Propanoate metabolism in Weissella confusa LBAE C39 2
Subsystem of AGORA2 Weissella confusa LBAE C39 2, a genome-scale metabolic model of Weissella confusa LBAE C39 2, version 2.01. It holds 6 reactions and 7 genes.

- 2-Hydroxybutyrate + NAD+ <-> 2-Oxobutanoate + H+ + NADH in the cytosol. 2-Hydroxybutyrate:NAD+ Oxidoreductase (EC 1.1.1.27), encoded by g.24438.CDS.346 or g.24438.CDS.1713. Rhea 36374; KEGG R01000; MetaNetX MNXR94796.
- CoA + 3-oxopropanoate + NADP+ <-> H+ + Malonyl-CoA + NADPH in the cytosol. 3-Oxopropanoate:NADP+ oxidoreductase (decarboxylating, CoA-acetylating), encoded by g.24438.CDS.428. MetaNetX MNXR8994.
- Malonyl-CoA + Pyruvate <-> Acetyl-CoA + Oxaloacetate in the cytosol. Malonyl CoA pyruvate carboxytransferase, encoded by g.24438.CDS.382. MetaNetX MNXR14578.
- (S)-methylmalonyl-CoA(5-) + Pyruvate <-> Oxaloacetate + Propanoyl-CoA in the cytosol. S 2 Methyl 3 oxopropanoyl CoA pyruvate carboxyltransferase, encoded by g.24438.CDS.382. MetaNetX MNXR84576.
- phosphate + Propanoyl-CoA -> CoA + Propanoyl phosphate in the cytosol. Phosphate acetyltransferase (EC 2.3.1.8), encoded by g.24438.CDS.186. MetaNetX MNXR4501.
- ADP + Propanoyl phosphate <-> ATP + Propionate in the cytosol. Propionate kinase (EC 2.7.2.1), encoded by g.24438.CDS.809 or g.24438.CDS.1265. MetaNetX MNXR4375.

Genes: g.24438.CDS.346, g.24438.CDS.1713, g.24438.CDS.382, g.24438.CDS.428, g.24438.CDS.809, g.24438.CDS.1265, g.24438.CDS.186
Propanoate metabolism - Lawsonibacter asaccharolyticus
KEGG pathway lasa00640
Organism: Lawsonibacter asaccharolyticus (Prokaryotes > Bacteria > Clostridia > Lawsonibacter)
Class: Metabolism > Carbohydrate metabolism

[Reactions]
* Propanoyl-CoA <=> Propenoyl-CoA. Electron-transferring flavoprotein + Propanoyl-CoA <=> Reduced electron-transferring flavoprotein + Propenoyl-CoA (R04432, EC 1.3.8.1). Catalysed by butyryl-CoA dehydrogenase: L9O85_04180.
* (2S,3R)-3-Hydroxybutane-1,2,3-tricarboxylate <=> Succinate. (2S,3R)-3-Hydroxybutane-1,2,3-tricarboxylate <=> Pyruvate + Succinate (R00409, EC 4.1.3.30). Catalysed by methylisocitrate lyase: L9O85_02775, L9O85_14975.
* Propanoyl phosphate <=> Propanoyl-CoA. Propanoyl-CoA + Orthophosphate <=> Propanoyl phosphate + CoA (R00921, EC 2.3.1.8). Catalysed by phosphate acetyltransferase: pta (L9O85_01290).
* 2-Oxobutanoate <=> Propanoyl-CoA. 2-Oxobutanoate + CoA <=> Propanoyl-CoA + Formate (R06987, EC 2.3.1.54). Catalysed by formate C-acetyltransferase: pflB (L9O85_01405).
* Propanoate <=> Propanoyl phosphate. ATP + Propanoate <=> ADP + Propanoyl phosphate (R01353, EC 2.7.2.1). Catalysed by acetate kinase: L9O85_12000.
* Acetyl-CoA => Malonyl-CoA. ATP + Acetyl-CoA + HCO3- <=> ADP + Orthophosphate + Malonyl-CoA (R00742, EC 6.4.1.2). Catalysed by acetyl-CoA carboxylase, biotin carboxylase subunit: accC (L9O85_01015); acetyl-CoA carboxylase carboxyl transferase subunit alpha: L9O85_01025; acetyl-CoA carboxylase carboxyl transferase subunit beta: accD (L9O85_01020); acetyl-CoA carboxylase biotin carboxyl carrier protein: accB (L9O85_01010).
* Glycerone phosphate => Methylglyoxal. Glycerone phosphate <=> Methylglyoxal + Orthophosphate (R01016, EC 4.2.3.3). Catalysed by methylglyoxal synthase: L9O85_14885.

[Compounds on the map]
Acetyl-CoA; Succinate; Thiamin diphosphate; Malonyl-CoA; Succinyl-CoA; beta-Alanine; Propanoyl-CoA; 2-Oxobutanoate; Glycerone phosphate; Propanoate; (S)-Lactate; 3-Oxopropanoate; (S)-Lactaldehyde; Propanal; Acrylic acid; Methylglyoxal; Propane-1,2-diol; (S)-Methylmalonyl-CoA; Propynoate; Lactoyl-CoA; Propenoyl-CoA; 3-Hydroxypropanoate; (R)-Methylmalonyl-CoA; Methylmalonate; 2-Methylcitrate; beta-Alanyl-CoA; Propanoyl phosphate; (Z)-But-2-ene-1,2,3-tricarboxylate; (2S,3R)-3-Hydroxybutane-1,2,3-tricarboxylate; Hydroxyacetone; 3-Hydroxypropionyl-CoA; Propane-1-ol; Propionyladenylate; 2-Hydroxybutanoic acid; 3-Oxopropionyl-CoA; (S)-Methylmalonate semialdehyde; Enzyme N6-(lipoyl)lysine; Enzyme N6-(dihydrolipoyl)lysine; 2-(alpha-Hydroxypropyl)thiamine diphosphate; Enzyme N6-(S-propyldihydrolipoyl)lysine; 2-Methyl-trans-aconitate

[Related pathways]
* Glycolysis / Gluconeogenesis; Citrate cycle (TCA cycle); Glycine, serine and threonine metabolism; Cysteine and methionine metabolism; Valine, leucine and isoleucine degradation; beta-Alanine metabolism; Pyruvate metabolism; C5-Branched dibasic acid metabolism; Pantothenate and CoA biosynthesis
Organism: Rattus norvegicus (translated from human by orthology)
Evidence: text mining, prediction, high-throughput screens or automatic expansion of pathway diagrams; not curated as such by hand

Text-mined or predicted regulation:
1. Transcription factors without a cited paper, each regulates transcription of [this gene product]: A0A8I5ZMQ8, Zfp263 [PAZAR, DoRothEA confidence D]; Gata2 [ENCODE-proximal]

Target: Defb44
Identifier: A6K6F1
# Fut7
Organism: Mus musculus (translated from human by orthology)
Identifier: Q11131
Protein name: Alpha-(1,3)-fucosyltransferase 7

Regulation collected from pathway and interaction resources:
1. Gata3 (Trans-acting T-cell-specific transcription factor GATA-3) represses transcription of Fut7 [ExTRI, NTNU.Curated, TRRUST, DoRothEA confidence D; PMID 17075044]
2. Tbx21 (T-box transcription factor TBX21) induces transcription of Fut7 [ExTRI, NTNU.Curated, TRRUST, DoRothEA confidence D; PMID 17075044]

What this task involves =
Beginning from the line that contains "Organism: Rattus norvegicus", give each line again exactly, through the final line of the records.

Task response =
Organism: Rattus norvegicus (translated from human by orthology)
Evidence: text mining, prediction, high-throughput screens or automatic expansion of pathway diagrams; not curated as such by hand

Text-mined or predicted regulation:
1. Transcription factors without a cited paper, each regulates transcription of [this gene product]: A0A8I5ZMQ8, Zfp263 [PAZAR, DoRothEA confidence D]; Gata2 [ENCODE-proximal]

Target: Defb44
Identifier: A6K6F1
# Fut7
Organism: Mus musculus (translated from human by orthology)
Identifier: Q11131
Protein name: Alpha-(1,3)-fucosyltransferase 7

Regulation collected from pathway and interaction resources:
1. Gata3 (Trans-acting T-cell-specific transcription factor GATA-3) represses transcription of Fut7 [ExTRI, NTNU.Curated, TRRUST, DoRothEA confidence D; PMID 17075044]
2. Tbx21 (T-box transcription factor TBX21) induces transcription of Fut7 [ExTRI, NTNU.Curated, TRRUST, DoRothEA confidence D; PMID 17075044]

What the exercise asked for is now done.